Girê Spî’deki yerel kaynaklar, son dönemde 300’ü aşkın IŞİD üyesinin şehir içinde dolaştığının görüldüğünü iddia ettiler. Kaynaklar, IŞİD’in YPG, Peşmerge ve ÖSO’dan oluşan Ortak Güçler eliyle uğradığı yenilgiler sonrasında, bu güçlerin Girê Spî şehrine doğru ilerlemeleri üzerine şehirdeki savaşçı ve sempatizanlarının morallerini yüksek tutmaya çalıştığına dikkati çekiyorlar.
Bölgedeki kaynaklar, “Örgütün her hafta savaş cephesine yeni askeri komutanlar atadığını,” ilave ediyorlar.
Örgüt kademeli olarak bölgedeki Arap aşiretleri arasındaki gücünü ve destekçilerini kaybediyor.
Medya kaynakları, Girê Spî civarında, Türkiye ile IŞİD kontrolü altında bulunan bölgeler arasında 9 gayri-resmi sınır geçiş noktasının varlığından bahsediyorlar. Bu geçiş noktalarında her türlü mal, tıbbi malzeme ve petrol ürünlerinin rahatlıkla sınırdan geçirildiği iddia ediliyor.

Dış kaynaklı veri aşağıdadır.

HOXA3 (homeobox A3)
Homo sapiens, CollecTRI

Content: signed transcription factor to target gene interactions collected from curated and text-mined resources

Targets with no sign in the literature, counted as activated by default (2):
- MMP14 (matrix metallopeptidase 14): ExTRI; PMID 15914537
- GATA2 (GATA binding protein 2): GEREDB; PMID 17708765
Chondroitin sulfate synthase 2 (gene CHPF, UniProt Q8IZ52, HMDBP01104, locus 2q35); also called ChPF, Chondroitin glucuronyltransferase 2, Chondroitin-polymerizing factor, Glucuronosyl-N-acetylgalactosaminyl-proteoglycan 4-beta-N-acetylgalactosaminyltransferase II, N-acetylgalactosaminyl-proteoglycan 3-beta-glucuronosyltransferase II, N-acetylgalactosaminyltransferase 2

Organism: Homo sapiens
Location: Golgi apparatus; Golgi stack membrane; Single-pass type II membrane protein (Probable)
General function: Involved in transferase activity, transferring hexosyl groups
Specific function: Has both beta-1,3-glucuronic acid and beta-1,4-N-acetylgalactosamine transferase activity. Transfers glucuronic acid (GlcUA) from UDP-GlcUA and N-acetylgalactosamine (GalNAc) from UDP-GalNAc to the non-reducing end of the elongating chondroitin polymer.
Domains: CHGN (PF05679)

Reactions
UDP-N-acetyl-alpha-D-galactosamine + beta-D-glucuronosyl-(1->3)-N-acetyl-beta-D-galactosaminyl-proteoglycan = Uridine 5'-diphosphate + N-acetyl-beta-D-galactosaminyl-(1->4)-beta-D-glucuronosyl-(1->3)-N-acetyl-beta-D-galactosaminyl-proteoglycan (experimental data)
Uridine diphosphate glucuronic acid + N-acetyl-beta-D-galactosaminyl-(1->4)-beta-D-glucuronosyl-proteoglycan = Uridine 5'-diphosphate + beta-D-glucuronosyl-(1->3)-N-acetyl-beta-D-galactosaminyl-(1->4)-beta-D-glucuronosyl-proteoglycan (experimental data)
Uridine diphosphate-N-acetylgalactosamine + D-Glucuronyl-N-acetyl-1,3-beta-D-galactosaminylproteoglycan = Uridine 5'-diphosphate + N-Acetyl-beta-D-galactosaminyl-1,4-beta-D-glucuronyl-N-acetyl-1,3-beta-D-galactosaminylproteoglycan (experimental data; R04603)
UDP-D-glucuronate+ = UDP+ (experimental data; R05931)
UDP-N-acetyl-D-galactosamine+ = UDP+ (experimental data; R05932)
UDP-D-glucuronate+ = UDP+ (experimental data; R05933)
UDP-N-acetyl-D-galactosamine+ = UDP+ (experimental data; R05934)
Uridine diphosphate glucuronic acid + N-Acetyl-beta-D-galactosaminyl-(1->4)-beta-D-glucuronosylproteoglycan = Uridine 5'-diphosphate + beta-D-Glucuronosyl-(1->3)-N-acetyl-beta-D-galactosaminyl-(1->4)-beta-D-glucuronosylproteoglycan (experimental data; R07336)

Pathways
Glycosaminoglycan biosynthesis - chondroitin sulfate / dermatan sulfate (map00532)

Associated metabolites
Cobalt; Manganese; Uridine 5'-diphosphate; Uridine diphosphate-N-acetylgalactosamine; Uridine diphosphate glucuronic acid; Lactosamine; UDP-N-acetyl-alpha-D-galactosamine

Gene Ontology
Biological process: chondroitin sulfate biosynthetic process; carbohydrate metabolic process
Cellular component: Golgi cisterna membrane; Golgi membrane; integral to membrane
Component: cell part; membrane; organelle membrane; golgi membrane; golgi cisterna membrane
Function: catalytic activity; transferase activity, transferring hexosyl groups; transferase activity, transferring glycosyl groups; transferase activity
Molecular function: metal ion binding; glucuronosyl-N-acetylgalactosaminyl-proteoglycan 4-beta-N-acetylgalactosaminyltransferase activity; N-acetylgalactosaminyl-proteoglycan 3-beta-glucuronosyltransferase activity

References
PMID 14702039, PMID 15815621, PMID 15489334, PMID 11230166, PMID 17525332, PMID 12975309, PMID 12716890, PMID 12761225
Pathway figure: TGFB signaling pathways in EMT
Paper: TGFβ signaling networks in ovarian cancer progression and plasticity. Asha Kumari, et al. Clin Exp Metastasis. 2021;38(2):139-161. PMC7987693, F1
Automatic matches of the figure's words to Homo sapiens gene names (unchecked): LAP, TRAF6, GRB2, SMAD7, CDC42, RAC1, RHOA, SMAD2, SMAD4, PAK2, MTOR, CTNNB1, MMP9, MMP2, CDH2, CDH1, ZEB2, ZEB1, H19, MALAT1

Caption: TGFβ signaling pathways in EMT. Cleavage of the pro-domain latency-associated peptide (LAP) releases active TGFβ that can bind cell surface receptors. Cell surface receptors include the Type III receptor (TGFβRIII/betaglycan), Type II receptor (TGFβRII) and the Type I receptor (TGFβRI) (also see Table ). TGFβ elicits cellular responses by forming ligand-receptor ternary complexes. Constitutively active TGFβRII transphosphorylates TGFβRI on Ser-thr residues, activating its kinase activity, which in turn phosphorylates SMAD2/3 (blue). Phosphorylated SMAD2/3 forms heterocomplexes (heterotrimeric or dimeric) with SMAD4 and accumulates in the nucleus to regulate expression of genes associated with EMT. SMAD7 (red) terminates signaling by increasing turnover of the kinase receptors. TGFβ also mediates cellular responses via alternate signaling pathways including (from L-R) TAK1 activation by TGFβRI mediated TRAF6 ubiquitination that can induce NF-κB, JNK, p38MAP kinase signaling; induction of PI3K and AKT-mTOR signaling; TGFβ also regulates the WNT/β-catenin pathway via AKT inhibition of GSK-3β, releasing β-catenin for nuclear accumulation; TGFβ induces activation of RhoA-ROCK signaling; activates MEK/ERK pathway via phosphorylation of ShcA by TGFβRI leading to Ras activation and downstream MAP Kinases; TGFβ promotes interaction between CDC42/RAC1 and PAK2. Activation of TGFβ signaling either via SMAD or alternate pathways can induce expression of several EMT-TFs such as TWIST, SNAIL, ZEB to promote EMT and lead to repression of E-Cadherin. miRNAs and lncRNAs also play a role in TGFβ mediated EMT by either inhibiting or stimulating EMT. miR-34a, -324-5p antagonizes TGFβ-SMAD induction of EMT whereas miR-155, −9, −10b, −181a activate EMT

Yanısıra, bu noktalarda illegal olarak Türkiye’ye geçmek isteyen siviller örgüte 3.000 Suriye Poundu ödemek zorundalar.
Türkiye-Suriye sınırında bilhassa Girê Spî şehrinin batısında bulunan Girê Sor, Susik, Til Fender ve Munbatih köylerinde kaçakçılık faaliyetlerinin gerçekleştirildiği müteakip zamanlarda çeşitli medya kuruluşlarında dile getirilmişti.

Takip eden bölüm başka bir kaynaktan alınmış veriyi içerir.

Reaction: prostaglandin F1alpha + an oxidized thioredoxin = H(+) + prostaglandin H1 + a reduced thioredoxin
Mass and charge balanced.
Compounds:
- prostaglandin F1alpha (MNXM1104805; chebi:28852), C20H36O5, charge 0, SMILES CCCCC[C@H](O)/C=C/[C@@H]1[C@@H](CCCCCCC(=O)O)[C@@H](O)C[C@H]1O
- an oxidized thioredoxin (MNXM729078; metacycM:Ox-Thioredoxin), C10H12N4O4S2*4, charge 0, SMILES [*]NC1CSSCC(C([*])=O)NC(=O)C([*])NC(=O)C([*])NC1=O
- H(+) (MNXM1; mnx:PROTON), H, charge 1, SMILES [H+]
- prostaglandin H1 (MNXM740264; chebi:90793), C20H33O5, charge -1, SMILES CCCCC[C@H](O)/C=C/[C@@H]1[C@@H](CCCCCCC(=O)[O-])[C@@H]2C[C@H]1OO2
- a reduced thioredoxin (MNXM741335; metacycM:Red-Thioredoxin), C10H14N4O4S2*4, charge 0, SMILES [*]NC(CS)C(=O)NC([*])C(=O)NC([*])C(=O)NC(CS)C([*])=O

The same reaction in each source database:
- MetaCyc: prostaglandin H1 + a reduced thioredoxin => prostaglandin F1alpha + an oxidized thioredoxin

Names: prostamide/prostaglandin F2alpha synthase
EC numbers: 1.11.1.20 (prostamide/prostaglandin F2alpha synthase)
Source identifiers: MetaCyc RXN-23450
MetaNetX MNXR200054
OVOL1 (ovo like transcriptional repressor 1)
Homo sapiens, CollecTRI

Content: signed transcription factor to target gene interactions collected from curated and text-mined resources

Repressed targets (3):
- MYC (MYC proto-oncogene, bHLH transcription factor): ExTRI, NTNU curated; PMID 16636146
- OVOL1 (ovo like transcriptional repressor 1): ExTRI, GOA; PMID 17311813
- OVOL2 (ovo like zinc finger 2): ExTRI, NTNU curated; PMID 17049212

Targets with no sign in the literature, counted as activated by default (7):
- CDH2 (cadherin 2): ExTRI; PMID 20463035
- CHUK (component of inhibitor of nuclear factor kappa B kinase complex): ExTRI; PMID 18268325
- GADD45A (growth arrest and DNA damage inducible alpha): ExTRI; PMID 16908841
- GADD45B (growth arrest and DNA damage inducible beta): ExTRI; PMID 16908841
- ID2 (inhibitor of DNA binding 2): ExTRI; PMID 15716349
- LEMD3 (LEM domain containing 3): ExTRI; PMID 16908841
- SGK1 (serum/glucocorticoid regulated kinase 1): ExTRI; PMID 16908841
Degradation of 2,4,6-Trinitrotoluene (TNT): Involvement of Protocatechuate 3,4-Dioxygenase (P34O) in Buttiauxella sp. S19-1
Degradation of 2,4,6-Trinitrotoluene (TNT): Involvement of Protocatechuate 3,4-Dioxygenase (P34O) in Buttiauxella sp. S19-1. Miao Xu, et al. Toxics. 2021 Oct;9(10):231. PMC8540567, F8

Proposed degradation pathway for TNT and ADNT in wild-type Buttiauxella sp. S19-1. TNT is sequentially reduced at its nitro moieties by nitroreductase via ADNT to 2,4,6-aminotoluene. Further de-amination leads to hydroxytoluenes and other unidentified metabolites that are the ring cleavage substrate(s) for P34O to yield TCA cycle metabolites and finally resulting in complete mineralization, adapted from [], 2018, Elsevier.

Türkiye sınırına yakın bölgelerde, IŞİD kontrolü altında bulunan köylerde yaşayan bazı Arap toplulukları, motosikletlerine yerleştirdikleri kaçak yükleriyle, ellerini kollarını sallayarak, sınırı geçerek Türkiye’de mallarını satıyorlar. Bu noktalarda sınırı geçerek Irak’ta Musul’a gitmek ve burada temin edilen malzemelerle birlikte Türkiye’ye dönmek neredeyse çocuk oyuncağı gibi bir şey ve hiçbir riski de yok.

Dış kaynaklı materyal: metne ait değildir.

A biosynthetic gene cluster
Organism: Chondromyces crocatus (NCBI taxon 52)
Biosynthetic class: NRPS, Type I; PKS, Type I
Locus: AM946600.1. Evidence linking the locus to the compound: Knock-out studies
Annotation: completeness complete, quality questionable.

Genes, in cluster order
CAQ18827.1 (1558 aa, + strand): putative Trp
ajuA (CAQ18828.1; 2172 aa, + strand): polyketide synthase. role: scaffold biosynthesis; domain order PKS_KS(Hybrid-KS) - PKS_AT - PKS_DH - PKS_ER - PKS_KR - PKS_PP
ajuB (CAQ18829.1; 3403 aa, + strand): polyketide synthase. role: scaffold biosynthesis; domain order PKS_KS(Hybrid-KS) - PKS_AT - PKS_KR - PKS_PP - PKS_KS(Hybrid-KS) - PKS_AT - PKS_DH - PKS_KR - PKS_PP
ajuC (CAQ18830.1; 2222 aa, + strand): polyketide synthase. role: scaffold biosynthesis; domain order PKS_KS(Hybrid-KS) - PKS_AT - PKS_DH - PKS_ER - PKS_KR - PKS_PP
ajuD (CAQ18831.1; 1408 aa, + strand): nonribosomal polypetide synthetase. role: scaffold biosynthesis; domain order Heterocyclization - AMP-binding - PP-binding
ajuE (CAQ18832.1; 2178 aa, + strand): polyketide synthase. role: scaffold biosynthesis; domain order PKS_KS(Hybrid-KS) - PKS_AT - PKS_DH2 - PKS_ER - PKS_KR - ACP
ajuF (CAQ18833.1; 1580 aa, + strand): polyketide synthase. role: scaffold biosynthesis; domain order PKS_KS(Hybrid-KS) - PKS_AT - PKS_KR - PKS_PP
ajuG (CAQ18834.1; 2946 aa, + strand): polyketide synthase. role: scaffold biosynthesis; domain order PKS_KS(Hybrid-KS) - PKS_AT - PKS_PP - PKS_KS(Hybrid-KS) - PKS_AT - PKS_DH2 - PKS_KR - PKS_PP
ajuH (CAQ18835.1; 1620 aa, + strand): polyketide synthase. role: scaffold biosynthesis; domain order PKS_KS(Hybrid-KS) - PKS_AT - PKS_DH - PKS_PP - Thioesterase
ajuI (CAQ18836.1; 458 aa, + strand): putative cytochrome P450. role: tailoring (shown by knock-out); domains p450
ajuJ (CAQ18837.1; 489 aa, - strand): putative cytochrome P450. role: tailoring (shown by knock-out); domains p450
ajuK (CAQ18838.1; 1885 aa, + strand): polyketide synthase. role: scaffold biosynthesis; domain order ACP - PKS_KS(Modular-KS) - PKS_AT - PKS_AT - oMT - PKS_PP
ajuL (CAQ18839.1; 3127 aa, + strand): hybrid polyketide synthase/nonribosomal polypetide synthetase. role: scaffold biosynthesis; domain order Condensation_LCL - AMP-binding - nMT - PCP - PKS_KS(Hybrid-KS) - PKS_AT - PKS_KR - PKS_PP

Assembly line
Module 1 on ajuK (PKS modular): ketosynthase - acyltransferase - methyltransferase - ACP
Module 2 on ajuL (NRPS type1): condensation (DCL) - adenylation selecting glycine [Structure-based inference] - methyltransferase
Module 3 on ajuL (PKS modular): ketosynthase - acyltransferase - ketoreductase (stereochemistry A) - ACP
Module 4 on ajuA (PKS modular): ketosynthase - acyltransferase - ketoreductase (stereochemistry A) - dehydratase - enoylreductase - ACP
Module 5 on ajuB (PKS modular): ketosynthase - acyltransferase - ketoreductase (stereochemistry B) - ACP
Module 6 on ajuB (PKS modular): ketosynthase - acyltransferase - ketoreductase (stereochemistry B) - dehydratase - ACP
Module 7 on ajuC (PKS modular): ketosynthase - acyltransferase - ketoreductase (stereochemistry A) - dehydratase - enoylreductase - ACP
Module 8 on ajuD (NRPS type1): condensation (LCL) - adenylation selecting serine [Structure-based inference]
Module 9 on ajuE (PKS modular): ketosynthase - acyltransferase - ketoreductase (stereochemistry A) - dehydratase - enoylreductase - ACP
Module 10 on ajuF (PKS modular): ketosynthase - acyltransferase - ketoreductase (stereochemistry A) - ACP
Module 11 on ajuG (PKS modular): ketosynthase - acyltransferase - ACP
Module 12 on ajuG (PKS modular): ketosynthase - acyltransferase - ketoreductase (stereochemistry B) - dehydratase - ACP
Module 13 on ajuH (PKS modular): ketosynthase - acyltransferase - dehydratase - ACP

References: PMID 20432424

This cluster makes ajudazol A (MIBiG BGC0000954).

Compounds
ajudazol A: C34H42N2O7, 590.2992 Da; SMILES CO\C(C)=C\C(=O)N(C)C\C=C\CC\C=C/C=C\CC(=C)C1=NC(C[C@H](C)[C@@H]2OC(=O)C3=C(O)C(C)=CC=C3[C@H]2O)=CO1; bioactivity: antifungal; database ids npatlas:NPA08161
Caption: Genes highlighted in blue correspond to those of the operon xpt-pbuX-guaB-guaA that is controlled by the guanine riboswitch. Red lines indicate genes that are inhibited by PC1 via its binding to the guanine riboswitch. Of these four inhibited genes, guaA and guaB are known to be critical for guanine nucleotide biosynthesis , , , , , and their inhibition very likely lead to the repression of GMP synthesis and most probably of RNA and DNA production.
Paper: Novel Riboswitch Ligand Analogs as Selective Inhibitors of Guanine-Related Metabolic Pathways. Jérôme Mulhbacher, et al. PLoS Pathog. 2010 Apr;6(4):e1000865. PMC2858708, F6
Pathway figure: Novel Riboswitch Ligand Analogs as Selective Inhibitors of Guanine-Related Metabolic Pathways
EC 5.1.99.5: hydantoin racemase

Other names: 5'-monosubstituted-hydantoin racemase
Class: Isomerases (EC 5.-.-.-) > Racemases and epimerases (EC 5.1.-.-) > Acting on other compounds (EC 5.1.99.-)
Reaction catalysed:
- a D-5-monosubstituted hydantoin = a L-5-monosubstituted hydantoin
Rhea reactions: a D-5-monosubstituted hydantoin = a L-5-monosubstituted hydantoin (RHEA:46624)
Comments:
- This enzyme, along with EC 3.5.1.77, EC 3.5.1.87 and EC 3.5.2.2, forms part of the reaction cascade known as the 'hydantoinase process', which allows the total conversion of D,L-5-monosubstituted hydantoins into optically pure D- or L-amino acids.
- The enzyme from Pseudomonas sp. (HyuE) has a preference for hydantoins with aliphatic substituents, e.g. D- and L-5-[2-(methylsulfanyl)ethyl]hydantoin, whereas that from Arthrobacter aurescens shows highest activity with arylalkyl substituents, especially 5-benzylhydantoin, at the 5-position.
- In the enzyme from Sinorhizobium meliloti, Cys-76 is responsible for recognition and proton retrieval of D-isomers, while Cys-181 is responsible for L-isomer recognition and racemization.

Swiss-Prot proteins (3 in 3 organisms):
- Paenarthrobacter aurescens (Arthrobacter aurescens): hyuA (Q9F466)
- Pseudomonas sp. (strain NS671): hyuE (Q00924)
- Rhizobium meliloti (Ensifer meliloti) (Sinorhizobium meliloti): hyuA (Q6TMG4)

Girê Spî’de bulunan çok sayıda Arap aşiretleri 2013 yılının Haziran ayında bölgede bulunan Kürt ailelerin zorla göçettirilmeleri esnasında IŞİD teröristlerine destek sunmuşlardı. Kürt ailelerin evlerini terk etmeleri sonrasında bu evlere el koyan Araplar IŞİD’in finansal ve manevi olarak desteklenmesi konusunda etkin bir rol oynuyorlar.
Bölgedeki Türk devlet yetkililerinin IŞİD örgütü ile işbirliği içerisinde bulunduğu ve teröristlerin sınır geçişlerine yardım ettikleri, yaralıların illegal yollarla tedavi ettirildiği ve örgüte silah dahil lojistik destek sunduğu bilinmesine rağmen, Türk hükümeti devekuşu misali kafasını kumlara gömmeye devam ediyor.